I have been studying HBV replication in 1991. HBV replicates by “reverse transcription”, where an RNA copy of the viral genome is made and then copied back into DNA, which in turn supports production of new RNA. Almost all of my work has been with the HBV polymerase protein. The polymerase is the only enzyme (a protein that causes chemical reactions happen) that HBV makes. It can do two things—make new viral DNA, and destroy the viral RNA after it has been copied into RNA so that DNA synthesis can finish. Stopping either of those functions stops viral replication. That was done a long time ago for the DNA synthesis activity, resulting in the dominant drugs against HBV such as Entecavir and Tenofovir. Most of my lab’s current focus is on the activity that destroys the viral RNA, called the “RNase H”.

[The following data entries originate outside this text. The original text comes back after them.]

1. glycerol transport in/out via diffusion reversible
   Glycerol [cytosol_0] <=> Glycerol [extracellular_0]
   Genes: fig|1423732.4.peg.468 or fig|1423732.4.peg.1753
Subsystem: glycerol degradation I

1. ATP 3 dephospho CoA 5 triphosphoribosyltransferase, EC 2.4.2.52, 2.7.8.25
   ATP + Dephospho-CoA <=> Adenine + 2'-(5''-triphosphoribosyl)-3'-dephospho-CoA  (cytosol_0)
   Genes: fig|1423732.4.peg.647
Subsystem: citrate lyase activation

1. rxn03762, EC 2.5.1.66
   L-Arginine + Glyceraldehyde3-phosphate <=> Phosphate + H+ + L-N2-(2-Carboxyethyl)arginine  (cytosol_0)
   Genes: fig|1423732.4.peg.2120
Subsystem: Clavulanic acid biosynthesis

1. acetyl CoA acetoacetyl CoA C acetyltransferase thioester hydrolysing carboxymethyl forming, EC 2.3.3.10, 4.1.3.5
   H2O + Acetyl-CoA + Acetoacetyl-CoA => CoA + H+ + HMG-CoA  (cytosol_0)
   Genes: fig|1423732.4.peg.2284
Subsystem: Synthesis and degradation of ketone bodies

1. Glutathione: 15-HPETE oxidoreductase, EC 1.11.1.9
   2 GSH + 15(S)-HPETE <=> H2O + Oxidized glutathione + 15(S)-HETE  (cytosol_0)
   Genes: fig|1423732.4.peg.1105
2. Glutathione: 5-HPETE oxidoreductase, EC 1.11.1.9
   2 GSH + 5(S)-HPETE <=> H2O + Oxidized glutathione + 5-HETE  (cytosol_0)
   Genes: fig|1423732.4.peg.1105
Subsystem: Arachidonic acid metabolism

1. rxn07261, EC 2.7.8.1
   CMP + 2 H+ + Plasmenylethanolamine <=> CDPethanolamine + 1-Alkenyl-2-acylglycerol  (cytosol_0)
   Genes: fig|1423732.4.peg.394
2. CDPethanolamine 1 alkyl 2 acylglycerol ethanolaminephosphotransferase, EC 2.7.8.1
   CDPethanolamine + 1-Alkyl-2-acylglycerol <=> CMP + 2 H+ + 1-Alkyl-2-acylglycerophosphoethanolamine  (cytosol_0)
   Genes: fig|1423732.4.peg.394
Subsystem: Ether lipid metabolism

1. ATP:lipoate adenylyltransferase, EC 2.7.7.63
   ATP + Lipoate <=> PPi + Lipoyl-AMP  (cytosol_0)
   Genes: fig|1423732.4.peg.39
Subsystem: Lipoic acid metabolism

1. UDP galactose:undecaprenyl-phosphate galactose phosphotransferase, EC 2.7.8.6
   UDP-galactose + Undecaprenylphosphate <=> UMP + alpha-D-Galactosyl-diphosphoundecaprenol  (cytosol_0)
   Genes: fig|1423732.4.peg.1905
Subsystem: succinoglycan biosynthesis

1. selenophosphate L seryl tRNASec selenium transferase, EC 2.9.1.1
   H+ + Selenophosphate + L-Seryl-tRNA(Sec) <=> Phosphate + L-Selenocysteinyl-tRNA(Sec)  (cytosol_0)
   Genes: fig|1423732.4.peg.240 or fig|1423732.4.peg.2376
Subsystem: Selenocompound metabolism

1. Superoxide:superoxide oxidoreductase, EC 1.15.1.1
   2 H+ + 2 O2- => O2 + H2O2  (cytosol_0)
   Genes: fig|1423732.4.peg.1505
Subsystem: superoxide radicals degradation

1. rxn03921, EC 1.2.1.-
   H2O + NAD + 1-Hydroxy-2-naphthaldehyde <=> NADH + 2 H+ + 1-Hydroxy-2-naphthoate  (cytosol_0)
   Genes: fig|1423732.4.peg.1925
2. 2 formylbenzoate NAD plus oxidoreductase, EC 1.2.1.78
   H2O + NAD + o-Formylbenzoic acid <=> NADH + 2 H+ + Phthalate  (cytosol_0)
   Genes: fig|1423732.4.peg.1925
Subsystem: Polycyclic aromatic hydrocarbon degradation

1. 6-Amino-2-oxohexanoate cyclation
   2-Oxo-6-aminocaproate => H2O + H+ + delta1-Piperideine-2-carboxylate  (cytosol_0)
   Genes: unknown gene
2. N2 D 1 carboxylethyl L lysine NADP plus oxidoreductase L lysine forming, EC 1.5.1.16
   H2O + NADP + Lysopine <=> NADPH + Pyruvate + L-Lysine + H+  (cytosol_0)
   Genes: fig|1423732.4.peg.1239
Subsystem: Lysine degradation

1. S Adenosyl L methionine 5 7 4 trihydroxyflavone 4 O methyltransferase, EC 2.1.1.75
   S-Adenosyl-L-methionine + Apigenin <=> S-Adenosyl-homocysteine + H+ + Acacetin  (cytosol_0)
   Genes: fig|1423732.4.peg.280
Subsystem: Flavone and flavonol biosynthesis

1. Farnesyl diphosphate Isopentenyl diphosphate farnesyl cistransferase, EC 2.5.1.-
   Isopentenyldiphosphate + Farnesyldiphosphate => PPi + H+ + trans,trans,cis-Geranylgeranyl diphosphate  (cytosol_0)
   Genes: fig|1423732.4.peg.880
Subsystem: rubber biosynthesis
De novo purine biosynthesis, PRPP + glutamine => IMP (module M00048, complete in this genome):
(1) 5-Phospho-alpha-D-ribose 1-diphosphate + L-Glutamine <=> 5-Phosphoribosylamine. 5-Phosphoribosylamine + Diphosphate + L-Glutamate <=> L-Glutamine + 5-Phospho-alpha-D-ribose 1-diphosphate + H2O (R01072, EC 2.4.2.14). Catalysed by amidophosphoribosyltransferase: RSKD131_0768.
(2) 5-Phosphoribosylamine <=> 5'-Phosphoribosylglycinamide. ATP + 5-Phosphoribosylamine + Glycine <=> ADP + Orthophosphate + 5'-Phosphoribosylglycinamide (R04144, EC 6.3.4.13). Catalysed by phosphoribosylamine---glycine ligase: RSKD131_0155.
(3) 5'-Phosphoribosylglycinamide <=> 5'-Phosphoribosyl-N-formylglycinamide. 10-Formyltetrahydrofolate + 5'-Phosphoribosylglycinamide <=> Tetrahydrofolate + 5'-Phosphoribosyl-N-formylglycinamide (R04325, EC 2.1.2.2). Catalysed by phosphoribosylglycinamide formyltransferase 1: RSKD131_0269.
(4) 5'-Phosphoribosyl-N-formylglycinamide <=> 2-(Formamido)-N1-(5'-phosphoribosyl)acetamidine. ATP + 5'-Phosphoribosyl-N-formylglycinamide + L-Glutamine + H2O <=> ADP + Orthophosphate + 2-(Formamido)-N1-(5'-phosphoribosyl)acetamidine + L-Glutamate (R04463, EC 6.3.5.3). Catalysed by phosphoribosylformylglycinamidine synthase subunit PurS: RSKD131_0438; phosphoribosylformylglycinamidine synthase subunit PurQ / glutaminase: RSKD131_0439; phosphoribosylformylglycinamidine synthase subunit PurL: RSKD131_1271.
(5) 2-(Formamido)-N1-(5'-phosphoribosyl)acetamidine <=> Aminoimidazole ribotide. ATP + 2-(Formamido)-N1-(5'-phosphoribosyl)acetamidine <=> ADP + Orthophosphate + Aminoimidazole ribotide (R04208, EC 6.3.3.1). Catalysed by phosphoribosylformylglycinamidine cyclo-ligase: RSKD131_0268.
(6) Aminoimidazole ribotide <=> 5-Carboxyamino-1-(5-phospho-D-ribosyl)imidazole. ATP + Aminoimidazole ribotide + HCO3- <=> ADP + Orthophosphate + 5-Carboxyamino-1-(5-phospho-D-ribosyl)imidazole (R07404, EC 6.3.4.18). Catalysed by 5-(carboxyamino)imidazole ribonucleotide synthase: RSKD131_2967.
(7) 5-Carboxyamino-1-(5-phospho-D-ribosyl)imidazole <=> 1-(5-Phospho-D-ribosyl)-5-amino-4-imidazolecarboxylate (R07405, EC 5.4.99.18). Catalysed by 5-(carboxyamino)imidazole ribonucleotide mutase: RSKD131_2968.
(8) 1-(5-Phospho-D-ribosyl)-5-amino-4-imidazolecarboxylate <=> 1-(5'-Phosphoribosyl)-5-amino-4-(N-succinocarboxamide)-imidazole. ATP + 1-(5-Phospho-D-ribosyl)-5-amino-4-imidazolecarboxylate + L-Aspartate <=> ADP + Orthophosphate + 1-(5'-Phosphoribosyl)-5-amino-4-(N-succinocarboxamide)-imidazole (R04591, EC 6.3.2.6). Catalysed by phosphoribosylaminoimidazole-succinocarboxamide synthase: RSKD131_0437, RSKD131_0576.
(9) 1-(5'-Phosphoribosyl)-5-amino-4-(N-succinocarboxamide)-imidazole <=> 1-(5'-Phosphoribosyl)-5-amino-4-imidazolecarboxamide. 1-(5'-Phosphoribosyl)-5-amino-4-(N-succinocarboxamide)-imidazole <=> Fumarate + 1-(5'-Phosphoribosyl)-5-amino-4-imidazolecarboxamide (R04559, EC 4.3.2.2). Catalysed by adenylosuccinate lyase: RSKD131_0539.
(10) 1-(5'-Phosphoribosyl)-5-amino-4-imidazolecarboxamide <=> 1-(5'-Phosphoribosyl)-5-formamido-4-imidazolecarboxamide. 10-Formyltetrahydrofolate + 1-(5'-Phosphoribosyl)-5-amino-4-imidazolecarboxamide <=> Tetrahydrofolate + 1-(5'-Phosphoribosyl)-5-formamido-4-imidazolecarboxamide (R04560, EC 2.1.2.3). Catalysed by phosphoribosylaminoimidazolecarboxamide formyltransferase / IMP cyclohydrolase: RSKD131_2498.
(11) 1-(5'-Phosphoribosyl)-5-formamido-4-imidazolecarboxamide <=> IMP. IMP + H2O <=> 1-(5'-Phosphoribosyl)-5-formamido-4-imidazolecarboxamide (R01127, EC 3.5.4.10). Catalysed by phosphoribosylaminoimidazolecarboxamide formyltransferase / IMP cyclohydrolase: RSKD131_2498.

Histidine biosynthesis, PRPP => histidine (module M00026, complete in this genome):
(1) 5-Phospho-alpha-D-ribose 1-diphosphate <=> 1-(5-Phospho-D-ribosyl)-ATP. 1-(5-Phospho-D-ribosyl)-ATP + Diphosphate <=> ATP + 5-Phospho-alpha-D-ribose 1-diphosphate (R01071, EC 2.4.2.17). Catalysed by ATP phosphoribosyltransferase: RSKD131_3717; ATP phosphoribosyltransferase regulatory subunit: RSKD131_3718.
(2) 1-(5-Phospho-D-ribosyl)-ATP <=> Phosphoribosyl-AMP. 1-(5-Phospho-D-ribosyl)-ATP + H2O <=> Phosphoribosyl-AMP + Diphosphate (R04035, EC 3.6.1.31). Catalysed by phosphoribosyl-ATP pyrophosphohydrolase: RSKD131_0560.
(3) Phosphoribosyl-AMP <=> 5-(5-Phospho-D-ribosylaminoformimino)-1-(5-phosphoribosyl)-imidazole-4-carboxamide. Phosphoribosyl-AMP + H2O <=> 5-(5-Phospho-D-ribosylaminoformimino)-1-(5-phosphoribosyl)-imidazole-4-carboxamide (R04037, EC 3.5.4.19). Catalysed by phosphoribosyl-AMP cyclohydrolase: RSKD131_0938.
(4) 5-(5-Phospho-D-ribosylaminoformimino)-1-(5-phosphoribosyl)-imidazole-4-carboxamide <=> N-(5'-Phospho-D-1'-ribulosylformimino)-5-amino-1-(5''-phospho-D-ribosyl)-4-imidazolecarboxamide (R04640, EC 5.3.1.16). Catalysed by phosphoribosylformimino-5-aminoimidazole carboxamide ribotide isomerase: RSKD131_0562.
(5) N-(5'-Phospho-D-1'-ribulosylformimino)-5-amino-1-(5''-phospho-D-ribosyl)-4-imidazolecarboxamide <=> D-erythro-1-(Imidazol-4-yl)glycerol 3-phosphate. N-(5'-Phospho-D-1'-ribulosylformimino)-5-amino-1-(5''-phospho-D-ribosyl)-4-imidazolecarboxamide + L-Glutamine <=> D-erythro-1-(Imidazol-4-yl)glycerol 3-phosphate + 1-(5'-Phosphoribosyl)-5-amino-4-imidazolecarboxamide + L-Glutamate (R04558, EC 4.3.2.10). Catalysed by imidazole glycerol-phosphate synthase subunit HisF: RSKD131_0561; imidazole glycerol-phosphate synthase subunit HisH: RSKD131_0564.
(6) D-erythro-1-(Imidazol-4-yl)glycerol 3-phosphate <=> 3-(Imidazol-4-yl)-2-oxopropyl phosphate. D-erythro-1-(Imidazol-4-yl)glycerol 3-phosphate <=> 3-(Imidazol-4-yl)-2-oxopropyl phosphate + H2O (R03457, EC 4.2.1.19). Catalysed by imidazoleglycerol-phosphate dehydratase: RSKD131_0565.
(7) 3-(Imidazol-4-yl)-2-oxopropyl phosphate <=> L-Histidinol phosphate. L-Histidinol phosphate + 2-Oxoglutarate <=> 3-(Imidazol-4-yl)-2-oxopropyl phosphate + L-Glutamate (R03243, EC 2.6.1.9). Catalysed by histidinol-phosphate aminotransferase: RSKD131_0286, RSKD131_0607.
(8) L-Histidinol phosphate <=> L-Histidinol. L-Histidinol phosphate + H2O <=> L-Histidinol + Orthophosphate (R03013, EC 3.1.3.15). Catalysed by histidinol-phosphatase: RSKD131_2834.
(9) L-Histidinol <=> L-Histidinal. L-Histidinol + NAD+ <=> L-Histidinal + NADH + H+ (R03012, EC 1.1.1.23). Catalysed by histidinol dehydrogenase: RSKD131_0466, RSKD131_1986.
(10) L-Histidinal <=> L-Histidine. L-Histidinal + H2O + NAD+ <=> L-Histidine + NADH + H+ (R01163, EC 1.1.1.23). Catalysed by histidinol dehydrogenase: RSKD131_0466, RSKD131_1986.

Glycolysis (Embden-Meyerhof pathway), glucose => pyruvate (module M00001, complete in this genome):
(1) alpha-D-Glucose <=> alpha-D-Glucose 6-phosphate. ATP + alpha-D-Glucose <=> ADP + alpha-D-Glucose 6-phosphate (R01786, EC 2.7.1.2). Catalysed by glucokinase: RSKD131_1191.
(2) alpha-D-Glucose 6-phosphate <=> D-Fructose 6-phosphate (R13199, EC 5.3.1.9). Catalysed by glucose-6-phosphate isomerase: RSKD131_1059.
(3) D-Fructose 6-phosphate <=> D-Fructose 1,6-bisphosphate. ATP + D-Fructose 6-phosphate <=> ADP + D-Fructose 1,6-bisphosphate (R00756, EC 2.7.1.11). Catalysed by 6-phosphofructokinase 2: RSKD131_0660.
(4) D-Fructose 1,6-bisphosphate <=> Glycerone phosphate + D-Glyceraldehyde 3-phosphate. Reaction R01068 (RSKD131_2682, RSKD131_3445, RSKD131_0803), as in step 5 of module M00165.
(5) Glycerone phosphate <=> D-Glyceraldehyde 3-phosphate. Reaction R01015 (RSKD131_0259), as in step 4 of module M00165.
(6) D-Glyceraldehyde 3-phosphate <=> 3-Phospho-D-glyceroyl phosphate. Reaction R01061 (RSKD131_1280, RSKD131_3444), as in step 3 of module M00165.
(7) 3-Phospho-D-glyceroyl phosphate <=> 3-Phospho-D-glycerate. Reaction R01512 (RSKD131_0804), as in step 2 of module M00165.
(8) 3-Phospho-D-glycerate <=> 2-Phospho-D-glycerate. 2-Phospho-D-glycerate <=> 3-Phospho-D-glycerate (R01518, EC 5.4.2.12). Catalysed by 2,3-bisphosphoglycerate-independent phosphoglycerate mutase: RSKD131_2308.
(9) 2-Phospho-D-glycerate <=> Phosphoenolpyruvate. 2-Phospho-D-glycerate <=> Phosphoenolpyruvate + H2O (R00658, EC 4.2.1.11). Catalysed by enolase 1/2/3: RSKD131_0811.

We are conducting two projects with the RNase H: Basic science to understand how it works, and drug discovery to develop inhibitors that may eventually become drugs to treat people. We are also trying to understand how the shape of the full polymerase protein affects its functions. The basic science and drug discovery efforts are mutually supportive, with the more we learn in one project helping us to move faster on the other.
The basic science studies with the RNase H involve making the enzyme by itself (a “recombinant enzyme”) so we can purify it and figure out how it works. This is really, hard, and it took me 19 years of trying before I finally made active RNase H. We still only get usable enzyme only about 10% of the times we try to make it. Despite this, we’ve learned the types of DNAs or RNAs it can work on, that the enzyme can both cut at the end and in the middle of an RNA strand, what conditions (pH, salt, etc.) it likes to use, and how some inhibitors we discovered inhibit the RNaseH.
Our drug discovery efforts against the RNase H have yielded >300 compounds that can block HBV replication. The best of them are in 3 different chemical families, and their activity is better than the approved HBV drug Lamivudine. We are currently working with chemists around the world to make the inhibitors even better and to convert the inhibitors into drugs. This is because the current compounds are not safe enough to use in people, and we have to build “drug like properties” into them. Other highlights of this project are that we found that HBV’s high variability (ie, genotypes etc) is unlikely to cause problems for RNase H drugs, that RNase H drugs and nucleoside analogs (ie, Lamivudine, and by extension Entecavir, Tenofovir…) are “synergistic”, meaning that using them together makes both of them work better than they do by themselves (similar to 1 +1 = 3), and that they can inhibit HBV replication in a mouse model.
Finally, we are really excited about our recent identification of the overall 3-dimensional structure of the HBV polymerase protein. People have been trying for > 30 years to figure out its shape because the shape can tell you a lot about how it works. The structure is at Predicted structure of the hepatitis B virus polymerase reveals an ancient conserved protein fold | bioRxiv. This structure is not as good as some types of protein structures, but we have demonstrated that the overall shape is right and that it can be used to help advance drug discovery. We are already starting new basic science and drug discovery projects using the structure to guide us.